* WHAT THE TASK ASKS:
Restate word for word the lines of the data below, from the first through the one that has "- Monosialylgalactosylgloboside =>".

* DATA FOR PROCESSING:
┄┄┄┄┄┄┄┄┄┄
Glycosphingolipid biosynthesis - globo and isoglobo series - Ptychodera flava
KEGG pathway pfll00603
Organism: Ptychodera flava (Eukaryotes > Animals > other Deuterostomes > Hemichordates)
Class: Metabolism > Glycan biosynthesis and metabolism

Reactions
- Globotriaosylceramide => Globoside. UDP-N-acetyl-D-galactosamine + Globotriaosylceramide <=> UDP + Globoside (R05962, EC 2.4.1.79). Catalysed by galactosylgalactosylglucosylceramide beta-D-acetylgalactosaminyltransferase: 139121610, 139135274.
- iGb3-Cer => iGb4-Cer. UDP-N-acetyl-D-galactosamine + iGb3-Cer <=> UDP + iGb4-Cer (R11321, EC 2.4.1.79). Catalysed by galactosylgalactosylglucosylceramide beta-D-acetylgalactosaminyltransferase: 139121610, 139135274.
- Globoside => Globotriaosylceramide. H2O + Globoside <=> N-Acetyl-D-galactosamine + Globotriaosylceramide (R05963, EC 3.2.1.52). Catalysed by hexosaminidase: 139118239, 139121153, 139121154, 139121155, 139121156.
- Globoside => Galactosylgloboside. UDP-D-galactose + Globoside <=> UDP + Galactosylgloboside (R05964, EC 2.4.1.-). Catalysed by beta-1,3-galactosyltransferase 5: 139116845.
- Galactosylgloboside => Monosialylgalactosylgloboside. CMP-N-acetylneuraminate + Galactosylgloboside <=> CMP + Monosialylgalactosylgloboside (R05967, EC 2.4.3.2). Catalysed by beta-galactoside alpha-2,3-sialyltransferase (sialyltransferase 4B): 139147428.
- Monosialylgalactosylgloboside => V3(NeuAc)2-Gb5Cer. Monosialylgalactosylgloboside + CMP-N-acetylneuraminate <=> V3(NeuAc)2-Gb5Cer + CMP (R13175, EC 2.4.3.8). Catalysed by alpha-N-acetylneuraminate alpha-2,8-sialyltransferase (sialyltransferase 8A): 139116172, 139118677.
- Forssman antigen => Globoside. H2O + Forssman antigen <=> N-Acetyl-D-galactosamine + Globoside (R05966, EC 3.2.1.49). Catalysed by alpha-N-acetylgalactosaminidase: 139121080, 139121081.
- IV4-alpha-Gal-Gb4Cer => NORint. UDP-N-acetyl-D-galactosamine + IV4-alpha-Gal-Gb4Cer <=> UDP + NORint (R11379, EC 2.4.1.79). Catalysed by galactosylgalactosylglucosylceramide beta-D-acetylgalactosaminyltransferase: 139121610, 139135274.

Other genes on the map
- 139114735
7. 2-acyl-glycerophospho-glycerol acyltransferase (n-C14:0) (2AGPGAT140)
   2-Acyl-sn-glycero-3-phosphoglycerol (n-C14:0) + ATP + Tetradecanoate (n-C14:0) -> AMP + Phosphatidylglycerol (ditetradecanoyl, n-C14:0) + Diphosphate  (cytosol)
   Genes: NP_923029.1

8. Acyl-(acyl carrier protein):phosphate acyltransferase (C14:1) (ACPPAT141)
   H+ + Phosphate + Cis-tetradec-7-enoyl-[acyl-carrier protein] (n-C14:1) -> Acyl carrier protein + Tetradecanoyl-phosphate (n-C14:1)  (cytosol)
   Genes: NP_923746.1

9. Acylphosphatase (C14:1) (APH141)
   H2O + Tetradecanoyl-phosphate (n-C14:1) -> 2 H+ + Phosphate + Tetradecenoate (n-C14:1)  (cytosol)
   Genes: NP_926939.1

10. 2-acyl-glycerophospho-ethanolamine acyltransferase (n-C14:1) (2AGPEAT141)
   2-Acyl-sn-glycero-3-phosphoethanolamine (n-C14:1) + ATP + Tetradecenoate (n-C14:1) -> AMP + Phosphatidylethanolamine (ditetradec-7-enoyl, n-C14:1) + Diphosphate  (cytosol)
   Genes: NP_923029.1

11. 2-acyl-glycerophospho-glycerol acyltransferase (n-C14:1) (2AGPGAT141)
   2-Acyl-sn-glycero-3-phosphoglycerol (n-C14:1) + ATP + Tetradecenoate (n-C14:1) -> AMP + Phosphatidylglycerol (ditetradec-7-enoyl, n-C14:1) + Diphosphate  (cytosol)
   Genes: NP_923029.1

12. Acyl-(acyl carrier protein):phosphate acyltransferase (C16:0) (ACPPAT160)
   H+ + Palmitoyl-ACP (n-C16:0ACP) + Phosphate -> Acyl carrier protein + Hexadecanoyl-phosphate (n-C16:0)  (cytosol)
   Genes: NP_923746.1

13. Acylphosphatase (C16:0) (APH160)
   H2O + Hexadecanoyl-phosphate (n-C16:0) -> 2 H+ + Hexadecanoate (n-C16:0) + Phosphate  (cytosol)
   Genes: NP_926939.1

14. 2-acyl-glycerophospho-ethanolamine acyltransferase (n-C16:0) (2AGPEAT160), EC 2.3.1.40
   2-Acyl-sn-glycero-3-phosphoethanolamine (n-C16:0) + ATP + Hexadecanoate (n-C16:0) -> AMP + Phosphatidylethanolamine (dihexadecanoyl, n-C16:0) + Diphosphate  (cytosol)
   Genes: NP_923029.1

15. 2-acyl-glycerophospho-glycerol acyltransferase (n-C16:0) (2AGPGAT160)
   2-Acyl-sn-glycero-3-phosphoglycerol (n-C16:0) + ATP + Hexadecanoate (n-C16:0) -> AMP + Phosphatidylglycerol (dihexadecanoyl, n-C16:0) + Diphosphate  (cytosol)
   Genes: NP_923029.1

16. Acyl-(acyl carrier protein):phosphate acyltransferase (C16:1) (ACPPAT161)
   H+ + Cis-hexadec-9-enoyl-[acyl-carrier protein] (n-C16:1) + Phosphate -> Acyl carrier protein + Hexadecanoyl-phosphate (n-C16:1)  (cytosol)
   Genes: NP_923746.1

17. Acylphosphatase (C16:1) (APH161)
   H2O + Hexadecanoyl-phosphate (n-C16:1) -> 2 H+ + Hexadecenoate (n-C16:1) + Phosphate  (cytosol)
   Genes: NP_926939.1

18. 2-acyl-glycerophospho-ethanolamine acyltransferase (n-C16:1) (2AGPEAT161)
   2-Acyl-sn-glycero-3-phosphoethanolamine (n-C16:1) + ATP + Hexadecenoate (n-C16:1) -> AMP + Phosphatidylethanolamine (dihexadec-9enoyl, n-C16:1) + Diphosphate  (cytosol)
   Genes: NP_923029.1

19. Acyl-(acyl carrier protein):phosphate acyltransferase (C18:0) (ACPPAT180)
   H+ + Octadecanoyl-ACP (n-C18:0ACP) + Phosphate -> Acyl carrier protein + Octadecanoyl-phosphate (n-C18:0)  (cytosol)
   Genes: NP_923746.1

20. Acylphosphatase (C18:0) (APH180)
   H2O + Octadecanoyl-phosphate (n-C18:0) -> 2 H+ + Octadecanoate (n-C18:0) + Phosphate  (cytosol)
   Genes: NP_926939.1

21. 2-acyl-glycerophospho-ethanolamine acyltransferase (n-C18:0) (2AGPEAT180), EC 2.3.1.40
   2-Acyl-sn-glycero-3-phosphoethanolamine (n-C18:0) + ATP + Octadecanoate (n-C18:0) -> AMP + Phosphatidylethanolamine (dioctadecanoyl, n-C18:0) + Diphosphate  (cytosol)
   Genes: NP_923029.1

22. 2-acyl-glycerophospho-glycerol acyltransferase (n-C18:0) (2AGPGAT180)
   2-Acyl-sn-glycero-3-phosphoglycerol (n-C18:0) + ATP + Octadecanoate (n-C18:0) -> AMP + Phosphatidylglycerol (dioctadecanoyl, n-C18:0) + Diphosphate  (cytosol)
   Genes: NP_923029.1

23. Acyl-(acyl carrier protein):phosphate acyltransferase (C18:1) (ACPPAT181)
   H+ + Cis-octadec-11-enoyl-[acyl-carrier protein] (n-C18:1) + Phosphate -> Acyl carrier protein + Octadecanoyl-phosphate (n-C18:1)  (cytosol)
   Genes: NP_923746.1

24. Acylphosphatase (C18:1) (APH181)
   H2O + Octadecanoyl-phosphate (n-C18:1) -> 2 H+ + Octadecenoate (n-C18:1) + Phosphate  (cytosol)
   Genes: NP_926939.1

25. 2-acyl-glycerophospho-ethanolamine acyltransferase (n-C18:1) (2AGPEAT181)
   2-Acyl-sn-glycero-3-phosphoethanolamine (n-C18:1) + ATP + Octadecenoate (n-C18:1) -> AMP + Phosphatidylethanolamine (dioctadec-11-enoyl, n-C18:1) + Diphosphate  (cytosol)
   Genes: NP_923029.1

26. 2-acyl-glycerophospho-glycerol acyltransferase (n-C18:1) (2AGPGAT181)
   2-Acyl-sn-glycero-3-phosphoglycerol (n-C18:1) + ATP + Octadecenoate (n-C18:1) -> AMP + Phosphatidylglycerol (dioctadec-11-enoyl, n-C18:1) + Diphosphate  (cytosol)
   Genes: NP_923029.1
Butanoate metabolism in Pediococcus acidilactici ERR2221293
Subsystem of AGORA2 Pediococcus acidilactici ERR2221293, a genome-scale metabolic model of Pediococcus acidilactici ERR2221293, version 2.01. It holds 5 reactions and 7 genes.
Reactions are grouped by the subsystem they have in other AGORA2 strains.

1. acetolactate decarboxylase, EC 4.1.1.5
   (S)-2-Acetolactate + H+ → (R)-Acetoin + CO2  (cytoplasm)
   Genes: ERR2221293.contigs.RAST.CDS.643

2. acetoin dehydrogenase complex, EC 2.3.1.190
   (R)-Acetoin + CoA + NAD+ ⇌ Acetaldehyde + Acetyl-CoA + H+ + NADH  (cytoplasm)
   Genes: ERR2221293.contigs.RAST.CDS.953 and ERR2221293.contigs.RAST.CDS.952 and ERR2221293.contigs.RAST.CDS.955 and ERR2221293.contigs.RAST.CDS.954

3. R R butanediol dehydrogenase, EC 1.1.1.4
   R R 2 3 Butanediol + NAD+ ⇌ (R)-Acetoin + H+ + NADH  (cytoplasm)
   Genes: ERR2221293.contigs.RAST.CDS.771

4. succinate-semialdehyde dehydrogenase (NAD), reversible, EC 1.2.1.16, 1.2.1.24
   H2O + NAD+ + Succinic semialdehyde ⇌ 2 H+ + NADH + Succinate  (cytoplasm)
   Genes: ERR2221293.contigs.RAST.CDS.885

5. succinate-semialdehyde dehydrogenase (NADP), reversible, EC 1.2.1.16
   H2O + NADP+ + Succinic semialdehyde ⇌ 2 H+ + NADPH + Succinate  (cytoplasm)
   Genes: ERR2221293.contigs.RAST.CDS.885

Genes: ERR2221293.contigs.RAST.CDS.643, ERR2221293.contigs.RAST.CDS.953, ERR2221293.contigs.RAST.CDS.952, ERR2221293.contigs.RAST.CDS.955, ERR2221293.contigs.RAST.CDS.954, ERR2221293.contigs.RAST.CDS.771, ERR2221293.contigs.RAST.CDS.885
┄┄┄┄┄┄┄┄┄┄
* ANSWER TO THE EXERCISE:
Glycosphingolipid biosynthesis - globo and isoglobo series - Ptychodera flava
KEGG pathway pfll00603
Organism: Ptychodera flava (Eukaryotes > Animals > other Deuterostomes > Hemichordates)
Class: Metabolism > Glycan biosynthesis and metabolism

Reactions
- Globotriaosylceramide => Globoside. UDP-N-acetyl-D-galactosamine + Globotriaosylceramide <=> UDP + Globoside (R05962, EC 2.4.1.79). Catalysed by galactosylgalactosylglucosylceramide beta-D-acetylgalactosaminyltransferase: 139121610, 139135274.
- iGb3-Cer => iGb4-Cer. UDP-N-acetyl-D-galactosamine + iGb3-Cer <=> UDP + iGb4-Cer (R11321, EC 2.4.1.79). Catalysed by galactosylgalactosylglucosylceramide beta-D-acetylgalactosaminyltransferase: 139121610, 139135274.
- Globoside => Globotriaosylceramide. H2O + Globoside <=> N-Acetyl-D-galactosamine + Globotriaosylceramide (R05963, EC 3.2.1.52). Catalysed by hexosaminidase: 139118239, 139121153, 139121154, 139121155, 139121156.
- Globoside => Galactosylgloboside. UDP-D-galactose + Globoside <=> UDP + Galactosylgloboside (R05964, EC 2.4.1.-). Catalysed by beta-1,3-galactosyltransferase 5: 139116845.
- Galactosylgloboside => Monosialylgalactosylgloboside. CMP-N-acetylneuraminate + Galactosylgloboside <=> CMP + Monosialylgalactosylgloboside (R05967, EC 2.4.3.2). Catalysed by beta-galactoside alpha-2,3-sialyltransferase (sialyltransferase 4B): 139147428.
- Monosialylgalactosylgloboside => V3(NeuAc)2-Gb5Cer. Monosialylgalactosylgloboside + CMP-N-acetylneuraminate <=> V3(NeuAc)2-Gb5Cer + CMP (R13175, EC 2.4.3.8). Catalysed by alpha-N-acetylneuraminate alpha-2,8-sialyltransferase (sialyltransferase 8A): 139116172, 139118677.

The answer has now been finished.